Community running programs are an important part of building an endurance race brand. By encouraging members of your community to run throughout the week with like-minded peers, you give them a way to train for upcoming races, a chance to be social and opportunities to engage with your brand—all at the same time. Building a community running program from the bottom up can be a daunting prospect but is doable with today’s tools and technologies. Keep in mind your goals and the benefits to the community, and use existing structures within the community to establish a program without overextending yourself.
Why a Community Running Program?
It’s no secret that running is one of the most practiced and popular sports worldwide. In 2016, more than 64 million people went jogging or running, and running groups in just about every community around the globe are becoming more and more popular. Aside from the social aspect, a community running program is a positive way to foster passion within various groups and make them more accessible. Conqur Endurance Group recently expanded this concept with its LA Road Runners Training Program. This program was designed to provide affordable, local, certified and regimented training for established running groups.
“The LA Road Runners program was building on the idea that we can accomplish more when we are united,” Murphy Reinschreiber, Conqur Endurance Group Chief Operating Officer told Endurance Sportswire. “This expansion is the first step in uniting the Greater Los Angeles running community to create incredible positive change.”
A community running program also has a public health effect on potential participants and their neighbors.

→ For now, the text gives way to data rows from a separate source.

microRNA family: miR-218 (seed UGUGCUU)
Species: Bos taurus
Database: TargetScanHuman 8.0
Description: Members: bta-miR-218 UUGUGCUUGAUCUAACCAUGUG
Method: default predictions from seed matches in 3' UTRs; a lower score predicts stronger repression; sites lie in this species' sequence aligned to the human 3' UTR, and genes are matched by the human symbol

Cumulative weighted context++ score -0.4 or lower (137):
- ABRAXAS2 (abraxas 2, BRISC complex subunit)
- ACTN1 (actinin alpha 1)
- AGA (aspartylglucosaminidase)
- AP1AR (adaptor related protein complex 1 associated regulatory protein)
- APH1B (aph-1 homolog B, gamma-secretase subunit)
- B3GAT1 (beta-1,3-glucuronyltransferase 1)
- BMI1 (BMI1 proto-oncogene, polycomb ring finger)
- BPHL (biphenyl hydrolase like)
- C10orf35
- C2orf88
- C3orf70
- CALN1 (calneuron 1)
- CDC42SE2 (CDC42 small effector 2)
- CDK6 (cyclin dependent kinase 6)
- CHST8 (carbohydrate sulfotransferase 8)
- COL1A1 (collagen type I alpha 1 chain)
- COMMD3-BMI1
- COMMD8 (COMM domain containing 8)
- CTC-360G5.1
- DCBLD2 (discoidin, CUB and LCCL domain containing 2)
- DCUN1D1 (defective in cullin neddylation 1 domain containing 1)
- DES (desmin)
- DOLPP1 (dolichyldiphosphatase 1)
- EPS8 (EGFR pathway substrate 8, signaling adaptor)
- ERMP1 (endoplasmic reticulum metallopeptidase 1)
- FAM3C (FAM3 metabolism regulating signaling molecule C)
- FBXO28 (F-box protein 28)
- FHL5 (four and a half LIM domains 5)
- GALNT3 (polypeptide N-acetylgalactosaminyltransferase 3)
- GLCE (glucuronic acid epimerase)
- GPR63 (G protein-coupled receptor 63)
- GSKIP (GSK3B interacting protein)
- HAPLN1 (hyaluronan and proteoglycan link protein 1)
- HECTD2 (HECT domain E3 ubiquitin protein ligase 2)
- HERPUD2 (HERPUD family member 2)
- HIVEP1 (HIVEP zinc finger 1)
- HPGD (15-hydroxyprostaglandin dehydrogenase)
- HS3ST2 (heparan sulfate-glucosamine 3-sulfotransferase 2)
- INTS6 (integrator complex subunit 6)
- ITM2C (integral membrane protein 2C)
- JMY (junction mediating and regulatory protein, p53 cofactor)
- KCNIP3 (potassium voltage-gated channel interacting protein 3)
- KCNJ6 (potassium inwardly rectifying channel subfamily J member 6)
- KCNT1 (potassium sodium-activated channel subfamily T member 1)
- KCTD9 (potassium channel tetramerization domain containing 9)
- KLF12 (KLF transcription factor 12)
- KLHL29 (kelch like family member 29)
- L3MBTL3 (L3MBTL histone methyl-lysine binding protein 3)
- LMO3 (LIM domain only 3)
- LRAT (lecithin retinol acyltransferase)
- LYPD6B (LY6/PLAUR domain containing 6B)
- LYSMD3 (LysM domain containing 3)
- MBNL1 (muscleblind like splicing regulator 1)
- MDGA1 (MAM domain containing glycosylphosphatidylinositol anchor 1)
- MDGA2 (MAM domain containing glycosylphosphatidylinositol anchor 2)
- MED17 (mediator complex subunit 17)
- MIER3 (MIER family member 3)
- MINDY2 (MINDY lysine 48 deubiquitinase 2)
- MITF (melanocyte inducing transcription factor)
- MOSPD1 (motile sperm domain containing 1)
- NMT2 (N-myristoyltransferase 2)
- NUP50 (nucleoporin 50)
- OBI1 (ORC ubiquitin ligase 1)
- ONECUT2 (one cut homeobox 2)
- PAG1 (phosphoprotein membrane anchor with glycosphingolipid microdomains 1)
- PALM2AKAP2 (PALM2 and AKAP2 fusion)
- PDGFRA (platelet derived growth factor receptor alpha)
- PEX5L (peroxisomal biogenesis factor 5 like)
- PHF24 (PHD finger protein 24)
- PIEZO2 (piezo type mechanosensitive ion channel component 2)
- PLCL2 (phospholipase C like 2)
- POLD3 (DNA polymerase delta 3, accessory subunit)
- PPP1CC (protein phosphatase 1 catalytic subunit gamma)
- PPP2R5A (protein phosphatase 2 regulatory subunit B'alpha)
- PRKG1 (protein kinase cGMP-dependent 1)
- PSMB8 (proteasome 20S subunit beta 8)
- PTP4A1 (protein tyrosine phosphatase 4A1)
- PTPRA (protein tyrosine phosphatase receptor type A)
- PTS (6-pyruvoyltetrahydropterin synthase)
- RAB8A (RAB8A, member RAS oncogene family)
- RAB8B (RAB8B, member RAS oncogene family)
- RABGAP1L (RAB GTPase activating protein 1 like)
- RASSF2 (Ras association domain family member 2)
- RBM47 (RNA binding motif protein 47)
- RCBTB1 (RCC1 and BTB domain containing protein 1)
- RET (ret proto-oncogene)
- RGS17 (regulator of G protein signaling 17)
- RNF103 (ring finger protein 103)
- RNF139 (ring finger protein 139)
- RNF41 (ring finger protein 41)
- RPS6KA3 (ribosomal protein S6 kinase A3)
- SAMD12 (sterile alpha motif domain containing 12)
- SERP1 (stress associated endoplasmic reticulum protein 1)
- SERPINI1 (serpin family I member 1)
- SFMBT1 (Scm like with four mbt domains 1)
- SGCZ (sarcoglycan zeta)
- SHC4 (SHC adaptor protein 4)
- SHISA6 (shisa family member 6)
- SKAP1 (src kinase associated phosphoprotein 1)
- SLC24A4 (solute carrier family 24 member 4)
- SLC6A1 (solute carrier family 6 member 1)
- SNTB2 (syntrophin beta 2)
- SNX4 (sorting nexin 4)
- SPI1 (Spi-1 proto-oncogene)
- SPSB1 (splA/ryanodine receptor domain and SOCS box containing 1)
- SSR3 (signal sequence receptor subunit 3)
- ST8SIA1 (ST8 alpha-N-acetyl-neuraminide alpha-2,8-sialyltransferase 1)
- ST8SIA4 (ST8 alpha-N-acetyl-neuraminide alpha-2,8-sialyltransferase 4)
- STAM2 (signal transducing adaptor molecule 2)
- SYT13 (synaptotagmin 13)
- TAF11 (TATA-box binding protein associated factor 11)
- TBC1D8B (TBC1 domain family member 8B)
- TCF19 (transcription factor 19)
- TFAP2E (transcription factor AP-2 epsilon)
- TMEM150C (transmembrane protein 150C)
- TMEM178A (transmembrane protein 178A)
- TMEM25 (transmembrane protein 25)
- TOB1 (transducer of ERBB2, 1)
- TPD52 (tumor protein D52)
- TRIM71 (tripartite motif containing 71)
- TSPAN3 (tetraspanin 3)
- TUB (TUB bipartite transcription factor)
- UBE2H (ubiquitin conjugating enzyme E2 H)
- UBN2 (ubinuclein 2)
- UQCR10 (ubiquinol-cytochrome c reductase, complex III subunit X)
- USP32 (ubiquitin specific peptidase 32)
- VAMP7 (vesicle associated membrane protein 7)
- VAT1 (vesicle amine transport 1)
- VAV3 (vav guanine nucleotide exchange factor 3)
- VOPP1 (VOPP1 WW domain binding protein)
- VPS37A (VPS37A subunit of ESCRT-I)
- WNT2B (Wnt family member 2B)
- YEATS4 (YEATS domain containing 4)
- ZBTB11 (zinc finger and BTB domain containing 11)
- ZDHHC23 (zinc finger DHHC-type palmitoyltransferase 23)
- ZFY (zinc finger protein, Y-linked)
- ZNF654 (zinc finger protein 654)
Organism: Homo sapiens
Evidence: text mining, prediction, high-throughput screens or automatic expansion of pathway diagrams; not curated as such by hand

Text-mined or predicted regulation:
- AKT2 (RAC-beta serine/threonine-protein kinase) acts on [this gene product] [NetworKIN; PMID 17570479]
- CDK1 (Cyclin-dependent kinase 1) acts on [this gene product] [NetworKIN; PMID 17570479]
- CDK2 (Cyclin-dependent kinase 2) acts on [this gene product] [NetworKIN; PMID 17570479]
- GSK3B (Glycogen synthase kinase-3 beta) acts on [this gene product] [NetworKIN; PMID 17570479]
- MAPK8 (Mitogen-activated protein kinase 8) acts on [this gene product] [NetworKIN; PMID 17570479]
- PRKCA (Protein kinase C alpha type) acts on [this gene product] [NetworKIN; PMID 17570479]
- ROCK1 (Rho-associated protein kinase 1) acts on [this gene product] [NetworKIN; PMID 17570479]
- RPS6KA3 (Ribosomal protein S6 kinase alpha-3) acts on [this gene product] [NetworKIN; PMID 17570479]
- Transcription factors without a cited paper, each regulates transcription of [this gene product]: CEBPA, CTCF, E2F1, EGR1, HNF4A [PAZAR, DoRothEA confidence D]; MAF, MBD2, MBD3, ZBTB7A [ReMap, DoRothEA confidence D]

Target: CASKIN1
Identifier: Q8WXD9
Protein name: Caskin-1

Running is relatively inexpensive and requires nothing more than a good route, weather-appropriate clothing and comfortable shoes. Running also decreases rates of obesity and healthcare costs. According to the Trust for America’s Health Organization, around $117 billion in healthcare costs are associated with inadequate levels of physical activity. In addition, the World Health Organization recommends regular physical activity, such as walking or cycling as a fundamental component of energy balance and weight control.
Communities of all kinds can benefit by providing a regimented, inexpensive and regular health event to their members. Beyond Monumental Organization recently organized its Fall Race Training Program for more advanced runners—full and half marathon participants—to prepare them for the fall race series. As an incentive, this training program is offered at no cost to club members, with suggested distances and adjustable training plans.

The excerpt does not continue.